INTEREST OF THE AMICUS CURIAE
The Conference of Mayors is a not-for-profit voluntary membership association whose
members include 58 of New York’s 62 cities and 523 of the State’s 549 villages, thereby
representing the overwhelming majority of such municipalities.
This case involves a matter of statewide concern to all cities and villages. The findings
of the Appellate Division are contrary to sound public policy and will, if upheld, subject local
governments to potentially crippling financial obligations and litigation costs.
Clearly, the protection and preservation of New York’s parklands is of extreme
importance to the State and its cities, villages, towns, and counties. New York’s local
governments are major holders of parkland in the State and spend millions of dollars every year
to acquire, improve, and maintain parkland that they hold in trust for the use and enjoyment of
not only for their own residents but for all of New York’s citizens.
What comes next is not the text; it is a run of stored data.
[Han 2010] Han, S.X.; He, G.M.; Wang, T.; Chen, L.; Ning, Y.Y.; Luo, F.; An, J.; Yang, T.; Dong, J.J.; Liao, Z.L.; Xu, D.; Wen, F.Q. Losartan attenuates chronic cigarette smoke exposure-induced pulmonary arterial hypertension in rats: possible involvement of angiotensin-converting enzyme-2 (2010), Toxicol. Appl. Pharmacol., 245, 100-107.
[Lu 2014] Lu, C.L.; Wang, Y.; Yuan, L.; Li, Y.; Li, X.Y. The angiotensin-converting enzyme 2/angiotensin (1-7)/Mas axis protects the function of pancreatic beta cells by improving the function of islet microvascular endothelial cells (2014), Int. J. Mol. Med., 34, 1293-1300.
[Liu 2014] Liu, S.; Liu, J.; Miura, Y.; Tanabe, C.; Maeda, T.; Terayama, Y.; Turner, A.J.; Zou, K.; Komano, H. Conversion of Abeta43 to Abeta40 by the successive action of angiotensin-converting enzyme 2 and angiotensin-converting enzyme (2014), J. Neurosci. Res., 92, 1178-1186.
[Zou 2014] Zou, Z.; Yan, Y.; Shu, Y.; Gao, R.; Sun, Y.; Li, X.; Ju, X.; Liang, Z.; Liu, Q.; Zhao, Y.; Guo, F.; Bai, T.; Han, Z.; Zhu, J.; Zhou, H.; Huang, F.; Li, C.; Lu, H.; Li, N.; Li, D.; Jin, N.; Penninger, J.M.; Jiang, C. Angiotensin-converting enzyme 2 protects from lethal avian influenza A H5N1 infections (2014), Nat. Commun., 5, 3594.
[Feng 2012] Feng, Y.; Hans, C.; McIlwain, E.; Varner, K.J.; Lazartigues, E. Angiotensin-converting enzyme 2 over-expression in the central nervous system reduces angiotensin-II-mediated cardiac hypertrophy (2012), PLoS ONE, 7, e48910.
[Yang 2014] Yang, P.; Gu, H.; Zhao, Z.; Wang, W.; Cao, B.; Lai, C.; Yang, X.; Zhang, L.; Duan, Y.; Zhang, S.; Chen, W.; Zhen, W.; Cai, M.; Penninger, J.M.; Jiang, C.; Wang, X. Angiotensin-converting enzyme 2 (ACE2) mediates influenza H7N9 virus-induced acute lung injury (2014), Sci. Rep., 4, 7027.
[Li 2015] Li, Y.; Cao, Y.; Zeng, Z.; Liang, M.; Xue, Y.; Xi, C.; Zhou, M.; Jiang, W. Angiotensin-converting enzyme 2/angiotensin-(1-7)/Mas axis prevents lipopolysaccharide-induced apoptosis of pulmonary microvascular endothelial cells by inhibiting JNK/NF-kappaB pathways (2015), Sci. Rep., 5, 8209.
[Grobe 2013] Grobe, N.; Weir, N.M.; Leiva, O.; Ong, F.S.; Bernstein, K.E.; Schmaier, A.H.; Morris, M.; Elased, K.M. Identification of prolyl carboxypeptidase as an alternative enzyme for processing of renal angiotensin II using mass spectrometry (2013), Am. J. Physiol. Cell Physiol., 304, C945-C953 .
[Meng 2015] Meng, Y.; Li, T.; Zhou, G.; Chen, Y.; Yu, C.; Pang, M.; Li, W.; Li, Y.; Zhang, W.; Li, X. The angiotensin-converting enzyme 2/angiotensin (1-7)/mas axis protects against lung fibroblast migration and lung fibrosis by inhibiting the NOX4-derived ROS-mediated RhoA/Rho kinase pathway (2015), Antioxid. Redox Signal., 22, 241-258 .
[Fan 2015] Fan, J.; Zou, L.; Cui, K.; Woo, K.; Du, H.; Chen, S.; Ling, Z.; Zhang, Q.; Zhang, B.; Lan, X.; Su, L.; Zrenner, B.; Yin, Y. Atrial overexpression of angiotensin-converting enzyme 2 improves the canine rapid atrial pacing-induced structural and electrical remodeling. Fan, ACE2 improves atrial substrate remodeling (2015), Basic Res. Cardiol., 110, 45 .
[Chen 2020] Chen, Y.; Guo, Y.; Pan, Y.; Zhao, Z. Structure analysis of the receptor binding of 2019-nCoV (2020), Biochem. Biophys. Res. Commun., 525, 135-140.
[Pandey 2015] Pandey, A.; Goru, S.K.; Kadakol, A.; Malek, V.; Gaikwad, A.B. Differential regulation of angiotensin converting enzyme 2 and nuclear factor-kappaB by angiotensin II receptor subtypes in type 2 diabetic kidney (2015), Biochimie, 118, 71-81 .
[Cao 2020] Cao, Y.; Li, L.; Feng, Z.; Wan, S.; Huang, P.; Sun, X.; Wen, F.; Huang, X.; Ning, G.; Wang, W. Comparative genetic analysis of the novel coronavirus (2019-nCoV/SARS-CoV-2) receptor ACE2 in different populations (2020), Cell Discov., 6, 11 .
[Wang 2015] Wang, L.; Wang, Y.; Yang, T.; Guo, Y.; Sun, T. Angiotensin-converting enzyme 2 attenuates bleomycin-induced lung fibrosis in mice (2015), Cell. Physiol. Biochem., 36, 697-711 .
[Rutkowska-Zapala 2015] Rutkowska-Zapala, M.; Suski, M.; Szatanek, R.; Lenart, M.; Weglarczyk, K.; Olszanecki, R.; Grodzicki, T.; Strach, M.; Gasowski, J.; Siedlar, M. Human monocyte subsets exhibit divergent angiotensin I-converting activity (2015), Clin. Exp. Immunol., 181, 126-132 .
[Batlle 2020] Batlle, D.; Wysocki, J.; Satchell, K. Soluble angiotensin-converting enzyme 2 a potential approach for coronavirus infection therapy? (2020), Clin. Sci., 134, 543-545 .
[Cao 2019] Cao, X.; Song, L.; Zhang, Y.; Li, Q.; Shi, T.; Yang, F.; Yuan, M.; Xin, Z.; Yang, J. Angiotensin-converting enzyme 2 inhibits endoplasmic reticulum stress-associated pathway to preserve nonalcoholic fatty liver disease (2019), Diabetes Metab. Res. Rev., 35, e3123 .
[Wang 2016] Wang, W.; McKinnie, S.; Farhan, M.; Paul, M.; McDonald, T.; McLean, B.; Llorens-Cortes, C.; Hazra, S.; Murray, A.; Vederas, J.; Oudit, G. Angiotensin-converting enzyme 2 metabolizes and partially inactivates pyr-apelin-13 and apelin-17 Physiological effects in the cardiovascular system (2016), Hypertension, 68, 365-377 .
[Zhang 2020] Zhang, H.; Penninger, J.; Li, Y.; Zhong, N.; Slutsky, A. Angiotensin-converting enzyme 2 (ACE2) as a SARS-CoV-2 receptor molecular mechanisms and potential therapeutic target (2020), Intensive Care Med., 46, 586-590.
[Qiu 2020] Qiu, Y.; Zhao, Y.B.; Wang, Q.; Li, J.Y.; Zhou, Z.J.; Liao, C.H.; Ge, X.Y. Predicting the angiotensin converting enzyme 2 (ACE2) utilizing capability as the receptor of SARS-CoV-2 (2020), Microbes Infect., 22, 221-225.
[Cao 2016] Cao, X.; Yang, F.; Shi, T.; Yuan, M.; Xin, Z.; Xie, R.; Li, S.; Li, H.; Yang, J.K. Angiotensin-converting enzyme 2/angiotensin-(1-7)/Mas axis activates Akt signaling to ameliorate hepatic steatosis (2016), Sci. Rep., 6, 21592 .
[Li 2016] Li, Y.; Zeng, Z.; Cao, Y.; Liu, Y.; Ping, F.; Liang, M.; Xue, Y.; Xi, C.; Zhou, M.; Jiang, W. Angiotensin-converting enzyme 2 prevents lipopolysaccharide-induced rat acute lung injury via suppressing the ERK1/2 and NF-kappaB signaling pathways (2016), Sci. Rep., 6, 27911 .
[Low-Gan 2021] Low-Gan, J.; Huang, R.; Kelley, A.; Jenkins, G.W.; McGregor, D.; Smider, V.V. Diversity of ACE2 and its interaction with SARS-CoV-2 receptor binding domain (2021), Biochem. J., 478, 3671-3684 .
[Mehrabadi 2021] Mehrabadi, M.E.; Hemmati, R.; Tashakor, A.; Homaei, A.; Yousefzadeh, M.; Hemati, K.; Hosseinkhani, S. Induced dysregulation of ACE2 by SARS-CoV-2 plays a key role in COVID-19 severity (2021), Biomed. Pharmacother., 137, 111363 .
[Cao 2021] Cao, W.; Dong, C.; Kim, S.; Hou, D.; Tai, W.; Du, L.; Im, W.; Zhang, X.F. Biomechanical characterization of SARS-CoV-2 spike RBD and human ACE2 protein-protein interaction (2021), Biophys. J., 120, 1011-1019 .
[Barros 2021] Barros, E.; Casalino, L.; Gaieb, Z.; Dommer, A.; Wang, Y.; Fallon, L.; Raguette, L.; Belfon, K.; Simmerling, C.; Amaro, R. The flexibility of ACE2 in the context of SARS-CoV-2 infection (2021), Biophys. J., 120, 1072-1084 .
[Aleksova 2021] Aleksova, A.; Gagno, G.; Sinagra, G.; Beltrami, A.P.; Janjusevic, M.; Ippolito, G.; Zumla, A.; Fluca, A.L.; Ferro, F. Effects of SARS-CoV-2 on cardiovascular system the dual role of angiotensin-converting enzyme 2 (ACE2) as the virus receptor and homeostasis regulator-review (2021), Int. J. Mol. Sci., 22, 4526 .
[Kiseleva 2021] Kiseleva, A.A.; Troisi, E.M.; Hensley, S.E.; Kohli, R.M.; Epstein, J.A. SARS-CoV-2 spike protein binding selectively accelerates substrate-specific catalytic activity of ACE2 (2021), J. Biochem., 170, 299-306 .
[Piplani 2021] Piplani, S.; Singh, P.K.; Winkler, D.A.; Petrovsky, N. In silico comparison of SARS-CoV-2 spike protein-ACE2 binding affinities across species and implications for virus origin (2021), Sci. Rep., 11, 13063 .
[Ahmad 2021] Ahmad, I.; Pawara, R.; Surana, S.; Patel, H. The Repurposed ACE2 Inhibitors SARS-CoV-2 entry blockers of covid-19 (2021), Top. Curr. Chem., 379, 40 .
[Gutierrez-Chamorro 2021] Gutierrez-Chamorro, L.; Riveira-Munoz, E.; Barrios, C.; Palau, V.; Nevot, M.; Pedreno-Lopez, S.; Senserrich, J.; Massanella, M.; Clotet, B.; Cabrera, C.; Mitja, O.; Crespo, M.; Pascual, J.; Riera, M.; Ballana, E. SARS-CoV-2 infection modulates ACE2 function and subsequent inflammatory responses in swabs and plasma of COVID-19 patients (2021), Viruses, 13, 1715 .
[Gutgsell 2022] Gutgsell, A.; Gunnarsson, A.; Forssen, P.; Gordon, E.; Fornstedt, T.; Geschwindner, S. Biosensor-enabled deconvolution of the avidity-induced affinity enhancement for the SARS-CoV-2 spike protein and ACE2 interaction (2022), Anal. Chem., 94, 1187-1194 .
[Han 2022] Han, P.; Li, L.; Liu, S.; Wang, Q.; Zhang, D.; Xu, Z.; Han, P.; Li, X.; Peng, Q.; Su, C.; Huang, B.; Li, D.; Zhang, R.; Tian, M.; Fu, L.; Gao, Y.; Zhao, X.; Liu, K.; Qi, J.; Gao, G.F.; Wang, P. Receptor binding and complex structures of human ACE2 to spike RBD from omicron and delta SARS-CoV-2 (2022), Cell, 185, 630-640.e10 .
[Chen 2022] Chen, P.; Wang, J.; Xu, X.; Li, Y.; Zhu, Y.; Li, X.; Li, M.; Hao, P. Molecular dynamic simulation analysis of SARS-CoV-2 spike mutations and evaluation of ACE2 from pets and wild animals for infection risk (2022), Comput. Biol. Chem., 96, 107613 .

However, the fact that parkland is inalienable presents local government officials with a
unique set of challenges, requiring them to be ever vigilant that they do not dedicate parkland
either expressly or implicitly unless they are certain that parkland use is what they intend to use
the property for. This brief argues that public policy demands that local government officials
should be able to assert the defense of laches when their use of property for non-parkland
purposes is being challenged as an impermissible alienation of parkland.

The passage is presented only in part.